Combustion of impurities
Once the scrap metal is completely melted and a flat pool is reached, another bucket can be loaded into the furnace. After the second charge is completely melted, refining operations are carried out to check and correct the chemical composition of the steel and superheat the melt above its freezing point in preparation for tapping. More slag formers are introduced and a lot of oxygen enters the bath, burning impurities such as silicon, sulfur, phosphorus, aluminum, manganese and calcium, and removing their oxides into slag.
Carbon removal occurs after these elements burn out first, as they are more similar to oxygen. Metals that have a lower affinity than iron, such as nickel and copper, cannot be removed by oxidation and must only be controlled through chemistry. These are, for example, the introduction of direct reduced iron and cast iron mentioned earlier.
Foamy slagpersists throughout and often overflows the oven to overflow from the door into the intended pit. Temperature measurement and chemical selection are carried out using automatic spears. Oxygen and carbon can be measured mechanically with special probes that are immersed in steel.

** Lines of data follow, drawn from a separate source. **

- 3-oxo-cis-vacc-11-enoyl-[acyl-carrier protein] + NADPH + H+ => (R)-3-hydroxy-cis-vacc-11-enoyl-[acyl-carrier protein] + NADP in the cytosol. ijo1366_ECOLI_225_3OAR181, no gene assigned.
- lipa + adphep-LD => ADP + H+ + Heptosyl-kdo2-lipidA in the cytosol. ijo1366_ECOLI_355_HEPT1, no gene assigned.
- H2O + GTP => PPi + H+ + GMP in the cytosol. ijo1366_ECOLI_864_NTPP2, no gene assigned.
- 2 feenter + Reduced FMN => 2 Fe2+ + fmn + 2 H+ + 2 Enterochelin in the cytosol. ijo1366_ECOLI_24_FEENTERR2, no gene assigned.
- NADP + 7alpha-Hydroxycholesterol <=> NADPH + H+ + 7alpha-Hydroxycholest-4-en-3-one in the cytosol. Cholest-5-ene-3beta,7alpha-diol:NAD+ 3-oxidoreductase, no gene assigned.
- NAD + 5beta-Cholestane-3alpha,7alpha,26-triol <=> NADH + H+ + 3alpha,7alpha-Dihydroxy-5beta-cholestan-26-al in the cytosol. rxn03282, no gene assigned.
- L-Aspartate + H+ => CO2 + ala-B in the cytosol. ijo1366_ECOLI_440_ASP1DC, no gene assigned.
- ATP + gdp <=> ADP + GTP in the cytosol. ijo1366_ECOLI_494_NDPK1, no gene assigned.
- L-Aspartate + Q => H+ + QH2 + iasp in the cytosol. ijo1366_ECOLI_443_ASPO3, no gene assigned.
- glu1sa <=> 5aop in the cytosol. ijo1366_ECOLI_826_G1SAT, no gene assigned.
- 2 5aop => 2 H2O + H+ + ppbng in the cytosol. ijo1366_ECOLI_3_PPBNGS, no gene assigned.
- H2O + GTP => PPi + Cyclic pyranopterin monophosphate; C18239 in the cytosol. Cyclic pyranopterin monophosphate synthase, no gene assigned.
- fadh2 + 2 cpgn => FAD + 2 Fe2+ + 2 H+ + 2 cpgn-un in the cytosol. ijo1366_ECOLI_16_CPGNR1, no gene assigned.
- NAD + 3c2hmp => NADH + H+ + 3c4mop in the cytosol. ijo1366_ECOLI_178_IPMD, no gene assigned.
- H+ + 3c4mop => CO2 + 4mop in the cytosol. ijo1366_ECOLI_180_OMCDC, no gene assigned.
- ATP + L-Aspartate + 5aizc => ADP + Phosphate + H+ + 25aics in the cytosol. ijo1366_ECOLI_262_PRASCS, no gene assigned.
- H2O2 + trdrd => 2 H2O + trdox in the cytosol. ijo1366_ECOLI_1043_THIORDXi, no gene assigned.
- ATP + udp <=> ADP + UTP in the cytosol. ijo1366_ECOLI_570_NDPK2, no gene assigned.
- H2O + ATP => ADP + Phosphate + H+ in the cytosol. ijo1366_ijo1366_ECOLI_524_ATPM, no gene assigned.
- H2O + ATP + anhm => ADP + H+ + N-acetylmuramate 6-phosphate in the cytosol. ijo1366_ECOLI_410_ANHMK, no gene assigned.
- H2O + N-acetylmuramate 6-phosphate => lac-D + acgam6p in the cytosol. ijo1366_ECOLI_319_ACM6PH, no gene assigned.
- lac-D + Q => Pyruvate + QH2 in the cytosol. ijo1366_ECOLI_1065_LDH_D2, no gene assigned.
- NADH + H+ + 2 no => H2O + NAD + n2o in the cytosol. ijo1366_ECOLI_891_NHFRBO, no gene assigned.
- 3 H2O + GTP => 2,5-Diamino-6-(ribosylamino)-4-(3H)-pyrimidinone 5'-phosphate + PPi + for + 2 H+ in the cytosol. ijo1366_ECOLI_860_GTPCII2, no gene assigned.
Phenylalanine, tyrosine, and tryptophan biosynthesis (aromatic amino acids) in Saccharomyces cerevisiae
Subsystem of Lahtvee2016 - Automatically generated model for S. cerevisiae - etoh60_3 (BioModels MODEL1511100008), a genome-scale metabolic model of Saccharomyces cerevisiae. It holds 32 reactions.

1. Aldehyde dehydrogenase [NAD(P)+] 1, EC 1.2.1.5
   NAD(+) + acetaldehyde + H2O -> NADH + acetate  (cytosol)

2. Phospho-2-keto-3-deoxyheptonate aldolase, EC 2.5.1.54
   phosphoenolpyruvate + D-erythrose 4-phosphate + H2O -> 2-dehydro-3-deoxy-D-arabino-heptonate 7-phosphate + phosphate  (cytosol)

3. 3-dehydroquinate synthase, EC 4.2.3.4
   2-dehydro-3-deoxy-D-arabino-heptonate 7-phosphate -> 3-dehydroquinate + phosphate  (cytosol)

4. 3-dehydroquinate dehydratase, EC 4.2.1.10
   3-dehydroquinate -> 3-dehydroshikimate + H2O  (cytosol)

5. Shikimate dehydrogenase, EC 1.1.1.25
   NADPH + 3-dehydroshikimate -> NADP(+) + shikimate  (cytosol)

6. Magnesium-activated aldehyde dehydrogenase, cytosolic, EC 1.2.1.3
   NADP(+) + acetaldehyde + H2O -> NADPH + acetate  (cytosol)

7. Prephenate dehydrogenase [NADP+], EC 1.3.1.13
   prephenate + NADP(+) -> NADPH + 3-(4-hydroxyphenyl)pyruvate + CO2  (cytosol)

8. Aspartate aminotransferase, mitochondrial, EC 2.6.1.1
   L-glutamate + 3-(4-hydroxyphenyl)pyruvate <-> 2-oxoglutarate + L-tyrosine  (cytosol)

9. Aromatic amino acid aminotransferase 2, EC 2.6.1.-
   L-glutamate + phenylpyruvate <-> 2-oxoglutarate + L-phenylalanine  (cytosol)

10. Aromatic amino acid aminotransferase 1, EC 2.6.1.-
   L-glutamate + 3-(4-hydroxyphenyl)pyruvate -> 2-oxoglutarate + L-tyrosine  (cytosol)

11. Shikimate kinase, EC 2.7.1.71
   ATP + shikimate -> ADP + shikimate 3-phosphate  (cytosol)

12. 3-phosphoshikimate 1-carboxyvinyltransferase, EC 2.5.1.19
   phosphoenolpyruvate + shikimate 3-phosphate -> 5-O-(1-carboxyvinyl)-3-phosphoshikimate + phosphate  (cytosol)

13. Chorismate synthase, EC 4.2.3.5
   5-O-(1-carboxyvinyl)-3-phosphoshikimate -> chorismate + phosphate  (cytosol)

14. Chorismate mutase, EC 5.4.99.5
   chorismate -> prephenate  (cytosol)

15. Prephenate dehydratase, EC 4.2.1.51
   prephenate -> phenylpyruvate + CO2 + H2O  (cytosol)

16. Prephanate dehydrogenase, EC 1.3.1.12
   prephenate + NAD(+) -> NADH + 3-(4-hydroxyphenyl)pyruvate + CO2  (cytosol)

17. Anthranilate synthase component 1, EC 4.1.3.27
   chorismate + L-glutamine -> pyruvate + L-glutamate + anthranilate  (cytosol)

18. Anthranilate phosphoribosyltransferase, EC 2.4.2.18
   5-phospho-alpha-D-ribose 1-diphosphate + anthranilate -> N-(5-phospho-D-ribosyl)anthranilate + diphosphate  (cytosol)

19. N-(5'-phosphoribosyl)anthranilate isomerase, EC 5.3.1.24
   N-(5-phospho-D-ribosyl)anthranilate -> 1-(2-carboxyphenylamino)-1-deoxy-D-ribulose 5-phosphate  (cytosol)

20. Indole-3-glycerol phosphate synthase, EC 4.1.1.48
   1-(2-carboxyphenylamino)-1-deoxy-D-ribulose 5-phosphate -> 1-(indol-3-yl)glycerol 3-phosphate + CO2 + H2O  (cytosol)

21. Tryptophan synthase, EC 4.2.1.20
   1-(indol-3-yl)glycerol 3-phosphate + L-serine -> L-tryptophan + D-glyceraldehyde 3-phosphate + H2O  (cytosol)

22. Indoleamine 2,3-dioxygenase family protein, EC 1.13.11.-
   L-tryptophan + O2 -> L-formylkynurenine  (cytosol)

23. Kynurenine formamidase, EC 3.5.1.9
   L-formylkynurenine + H2O -> L-kynurenine + formate  (cytosol)

24. Kynurenine 3-monooxygenase, EC 1.14.13.9
   L-kynurenine + NADPH + O2 -> 3-hydroxykynurenine + NADP(+) + H2O  (cytosol)

25. Kynureninase, EC 3.7.1.3
   3-hydroxykynurenine + H2O -> L-alanine + 3-hydroxyanthranilate  (cytosol)

26. 3-hydroxyanthranilate 3,4-dioxygenase, EC 1.13.11.6
   3-hydroxyanthranilate + O2 -> 2-amino-3-carboxymuconate semialdehyde  (cytosol)

27. Picolinic acid decarboxylase, EC 4.1.1.45
   2-amino-3-carboxymuconate semialdehyde -> 2-aminomuconic 6-semialdehyde + CO2  (cytosol)

28. Hypothetical enzyme, EC 1.2.1.32
   NAD(+) + 2-aminomuconic 6-semialdehyde + H2O -> NADH + 2-aminomuconate  (cytosol)

29. Hypothetical enzyme, EC 1.5.1.-
   NADPH + 2-aminomuconate + H2O -> NADP(+) + 2-oxoadipate + NH3  (cytosol)

30. Kynureninase, EC 3.7.1.3
   L-kynurenine + H2O -> L-alanine + anthranilate  (cytosol)

31. Potassium-activated aldehyde dehydrogenase, mitochondrial, EC 1.2.1.3
   NAD(+) [mitochondria] + acetaldehyde [mitochondria] + H2O [cytosol] -> NADH [mitochondria] + acetate [mitochondria]

32. Potassium-activated aldehyde dehydrogenase, mitochondrial, EC 1.2.1.3
   NADP(+) [mitochondria] + acetaldehyde [mitochondria] + H2O [cytosol] -> NADPH [mitochondria] + acetate [mitochondria]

Using a control system for steel-smelting arc furnaces makes it possible to produce steel from 100% raw materials - scrap metal. This greatly reduces the energy required to produce the substance, compared to primary production from ores.
Another benefit is flexibility: while blast furnaces can't vary significantly and can run for years, this one can be started and shut down quickly. This allows the steel mill to vary production based on demand.
Typical arc steel furnace is the source of steel for mini mill, which can produce bar or strip product. Mini-smelters can be located relatively close to steel markets and transport requirements are less than for an integrated plant, which is usually located close to shore for shipping access.
Arc Steel Furnace Device
The schematic cross section is an electrode that is raised and lowered by a rack and pinion drive. The surface is lined with refractory bricks and bottom cladding. The door allows access to the interiorparts of the device. The oven body rests on rocker arms so that it can be tilted for tapping.